=== Section Start ===

MNXR122377: RXN-8558.c

Reaction: diphosphate (MNXM11) + longicyclene (MNXM19104) = (2E,6E)-farnesyl diphosphate (MNXM1363833)
Mass and charge balanced.
Compounds:
- diphosphate (MNXM11; chebi:33019), HO7P2, charge -3, SMILES [H]OP(=O)([O-])OP(=O)([O-])[O-]
- longicyclene (MNXM19104; metacycM:CPD-8751), C15H24, charge 0, SMILES CC1(C)CCCC2(C)C3CC4C(C31)C42C
- (2E,6E)-farnesyl diphosphate (MNXM1363833; chebi:175763), C15H25O7P2, charge -3, SMILES CC(C)=CCC/C(C)=C/CC/C(C)=C/COP(=O)([O-])OP(=O)([O-])[O-]
EC numbers: 4.2.3; 4.2.3.-

The same reaction in each source database:
- MetaCyc RXN-8558: (2E,6E)-farnesyl diphosphate => longicyclene + diphosphate
- ModelSEED rxn25004 (RXN-8558.c): Farnesyldiphosphate = PPi + H+ + longicyclene
This CellML model runs in both OpenCell and COR. The units have been checked and they are consistent. In order to balance the units in a couple of equations a "balancing factor" had to be introduced (eqs 4.13 and 14.36). Also note there are two typographical errors in the published paper: eq 1.1 should be C_Pd = Q_Pd/V_Ru (not C_Pd = Q_Pd*V_Ru) and eq 8.2 P_Fu_InFu = Y_Fu_InFu*D_Fu (not P_Fu_InFu = U_Fu_InFu*D_Fu). Finally there are quite a few variables with undefined values. To complete the CellML model, where parameter values were missing, a value of 1.000 has been used. Note that there are some genuine values of 1. These have been entered as just 1 or 1.0. The model simulation output looks reasonable, but with no results figures in the published paper it is hard to say whether or not the CellML model accurately recreates the published results.
ABSTRACT: A mathematical model is described that stimulates the digestion, absorption and outflow of nutrients in the rumen. The model consists of 17 state variables, representing nitrogen, carbohydrate, lipid, microbial and volatile fatty acid pools. The flux equations are described by Michaelis-Menten or mass action forms with model_parameters calculated from the literature. Several specific areas of improvement in representation of rumen processes were reconsidered during model development. These included microbial substrate preference, differential outflow and chemical composition of rumen microbes, recycling of microbial matter within the rumen, uncoupling of fermentation with respect to nitrogen availability, reduced microbial activity at reduced rumen pH and pH-dependent absorption of volatile fatty acids and ammonia. The model was used to examine the effects of the diet on the profile of nutrients available for absorption and was shown to respond appropriately to different intake and nitrogen levels. The validity of the improvements and the predictions of nutrient supply on a variety of dietary inputs are tested in a companion paper.
The original paper reference is cited below:
Simulation of nutrient digestion, absorption and outflow in the rumen: model description, Dijkstra J, Neal HD, Beever DE, and France J, 1992, The Journal of Nutrition, 122, 2239-2256. PubMed ID: 1331382

Component Q_Pd
  values: Q_Pd = 1 mole, v_PdPs_star = 0.0576 mole per gram day, M_Pd_PdPs_star = 0.264 molar, Y_Pd_InPd = 0.0091 molar, D_Pd = 1 litre per day, T_Pd = 1 day, T_Pd_star = 0.66 day
  C_Pd = Q_Pd / V_Ru
  P_Pd_InPd = Y_Pd_InPd * D_Pd
  U_Pd_PdPs = v_PdPs / (1 + M_Pd_PdPs / C_Pd)
  U_Pd_PdEx = k_PdEx * Q_Pd
  d(Q_Pd)/dtime = P_Pd_InPd - (U_Pd_PdPs + U_Pd_PdEx)
  k_PdEx = k_SoEx
  M_Pd_PdPs = M_Pd_PdPs_star * T_Pd / T_Pd_star
  v_PdPs = v_PdPs_star * (Q_Ma + Q_Mc)
Component Q_Ps
  values: M_Ha_McMa = 0.0248 molar, Q_Ps = 1 mole, v_PsAm_star = 0.0144 mole per gram day, v_PsMa_star = 0.0576 mole per gram day, v_PsMc_star = 0.0576 mole per gram day, Y_Ps_InPs = 0.0091 molar, Y_Ps_SaPs = 0.001 molar, Y_Ps_PdPs = 1, Y_Ps_MaMd = 0.0067 mole per gram, Y_Ps_McPs = 0.0067, D_Ps = 1 litre per day, M_Ps_PsAm = 0.0289 molar, M_Ps_PsMa = 0.0224 molar, M_Ps_PsMc = 0.0224 molar, M_Ha_PsMa = 0.0248 molar, M_Hc_PsMc = 0.0248 molar, J_Ha_PsAm = 0.0165 molar, J_Hc_PsAm = 0.0165 molar
  C_Ps = Q_Ps / V_Ru
  P_Ps_InPs = Y_Ps_InPs * D_Ps
  P_Ps_SaPs = Y_Ps_SaPs * D_Ps
  P_Ps_PdPs = Y_Ps_PdPs * U_Pd_PdPs
  P_Ps_MaMd = Y_Ps_MaMd * U_Ma_MaMd
  P_Ps_McPs = Y_Ps_McPs * U_Mc_McPs
  U_MaPs_PsAm = v_Ma_PsAm / (1 + M_Ps_PsAm / C_Ps + C_Ha / J_Ha_PsAm)
  U_McPs_PsAm = v_Mc_PsAm / (1 + M_Ps_PsAm / C_Ps + C_Hc / J_Hc_PsAm)
  U_Ps_PsMa = v_PsMa / (1 + M_Ps_PsMa / C_Ps + M_Ha_PsMa / C_Ha)
  U_Ps_PsMc = v_PsMc / (1 + M_Ps_PsMc / C_Ps + M_Hc_PsMc / C_Hc)
  U_Ps_PsEx = k_PsEx * Q_Ps
  d(Q_Ps)/dtime = P_Ps_InPs + P_Ps_PdPs + P_Ps_MaMd + P_Ps_SaPs + P_Ps_McPs - (U_MaPs_PsAm + U_McPs_PsAm + U_Ps_PsMa + U_Ps_PsMc + U_Ps_PsEx)
  U_Mc_McPs = U_Mc_McEg * (1 - (1 / (1 + C_Ha / J_Ha_McAm) + 1 / (1 + M_Ha_McMa / C_Ha)))
  v_Ma_PsAm = v_PsAm_star * Q_Ma
  v_Mc_PsAm = v_PsAm_star * Q_Mc
  v_PsMa = v_PsMa_star * Q_Ma
  v_PsMc = v_PsMc_star * Q_Mc
  k_PsEx = k_FlEx
Component Q_Pu
  values: Q_Pu = 1 mole, Y_Pu_InPu = 0.0091 molar, D_Pu = 1 litre per day
  C_Pu = Q_Pu / V_Ru
  P_Pu_InPu = Y_Pu_InPu * D_Pu
  U_Pu_PuEx = k_PuEx * Q_Pu
  d(Q_Pu)/dtime = P_Pu_InPu - U_Pu_PuEx
  k_PuEx = k_SoEx
Component Q_Am
  values: Q_Am = 1 mole, v_UeAm_star = 0.00165 mole per litre day, v_AmAb_star = 1.1 mole per litre day, v_AmMa_star = 0.0528 mole per gram day, v_AmMc_star = 0.0528 mole per gram day, Y_Am_InAm = 0.0588 molar, Y_Am_UeAm = 2, Y_Am_PsAm = 1.257, Y_Am_McAm = 0.0084, M_Am_AmMa = 0.00135 molar, M_Am_AmMc = 0.00135 molar, M_Am_AmAb = 0.0132 molar, M_pH_AmAb = 7.5, phi_pH_AmAb = 7.85, M_Ha_AmMa = 0.0159 molar, M_Hc_AmMc = 0.0159 molar, J_Am_UeAm = 0.00621 molar, D_Am = 1 litre per day
  C_Am = Q_Am / V_Ru
  P_Am_InAm = Y_Am_InAm * D_Am
  P_Am_UeAm = Y_Am_UeAm * v_UeAm
  P_MaAm_PsAm = Y_Am_PsAm * U_MaPs_PsAm
  P_McAm_PsAm = Y_Am_PsAm * U_McPs_PsAm
  P_Am_McAm = Y_Am_McAm * U_Mc_McAm
  U_Am_AmMa = v_AmMa / (1 + M_Am_AmMa / C_Am + M_Ha_AmMa / C_Ha)
  U_Am_AmMc = v_AmMc / (1 + M_Am_AmMc / C_Am + M_Hc_AmMc / C_Hc)
  U_Am_AmAb = v_AmAb / (1 + M_Am_AmAb / C_Am)
  U_Am_AmEx = k_AmEx * Q_Am
  d(Q_Am)/dtime = P_Am_InAm + P_MaAm_PsAm + P_McAm_PsAm + P_Am_UeAm + P_Am_McAm - (U_Am_AmAb + U_Am_AmMa + U_Am_AmMc + U_Am_AmEx)
  v_UeAm = v_UeAm_star * V_Ru * f_Ni_Fe / (1 + C_Am / J_Am_UeAm)
  v_AmAb = v_AmAb_star * 1^0.25 * V_Ru^0.75 * (1 + (M_pH_AmAb / pH)^phi_pH_AmAb)
  v_AmMa = v_AmMa_star * Q_Ma * (1 - f_Po_Ma)
  v_AmMc = v_AmMc_star * Q_Mc
  U_Mc_McAm = 1 * U_Mc_McEg / (1 + C_Ha / J_Ha_McAm)
  k_AmEx = k_FlEx
Component Q_Li
  values: Q_Li = 1 mole, Y_Li_InLi = 0.0015 molar, Y_Li_MaMd = 0.00021 mole per gram, D_Li = 1 litre per day
  C_Li = Q_Li / V_Ru
  P_Li_InLi = Y_Li_InLi * D_Li
  P_Li_MaMd = Y_Li_MaMd * U_Ma_MaMd
  U_Li_LiEx = k_LiEx * Q_Li
  d(Q_Li)/dtime = P_Li_InLi + P_Li_MaMd - U_Li_LiEx
  k_LiEx = k_FlEx
Component Q_Sd
  values: Q_Sd = 1 mole, Y_Sd_InSd = 0.0062 molar, D_Sd = 1 litre per day, v_SdHa_star = 0.2179 mole per gram day, M_Sd_SdHa_star = 0.416 molar, T_Sd = 1 day, T_Sd_star = 1.04 day
  C_Sd = Q_Sd / V_Ru
  P_Sd_InSd = Y_Sd_InSd * D_Sd
  U_Sd_SdHa = v_SdHa / (1 + M_Sd_SdHa / C_Sd)
  U_Sd_SdEx = k_SdEx * Q_Sd
  d(Q_Sd)/dtime = P_Sd_InSd - (U_Sd_SdHa + U_Sd_SdEx)
  v_SdHa = v_SdHa_star * Q_Ma
  M_Sd_SdHa = M_Sd_SdHa_star * T_Sd / T_Sd_star
  k_SdEx = k_SoEx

=== Section End ===

Task directions:
Retype the portion of the data above that starts on the line with "Component Q_Pu" and finishes on the line with "Component Q_Am", including both of those lines.

Solution for this exercise:
Component Q_Pu
  values: Q_Pu = 1 mole, Y_Pu_InPu = 0.0091 molar, D_Pu = 1 litre per day
  C_Pu = Q_Pu / V_Ru
  P_Pu_InPu = Y_Pu_InPu * D_Pu
  U_Pu_PuEx = k_PuEx * Q_Pu
  d(Q_Pu)/dtime = P_Pu_InPu - U_Pu_PuEx
  k_PuEx = k_SoEx
Component Q_Am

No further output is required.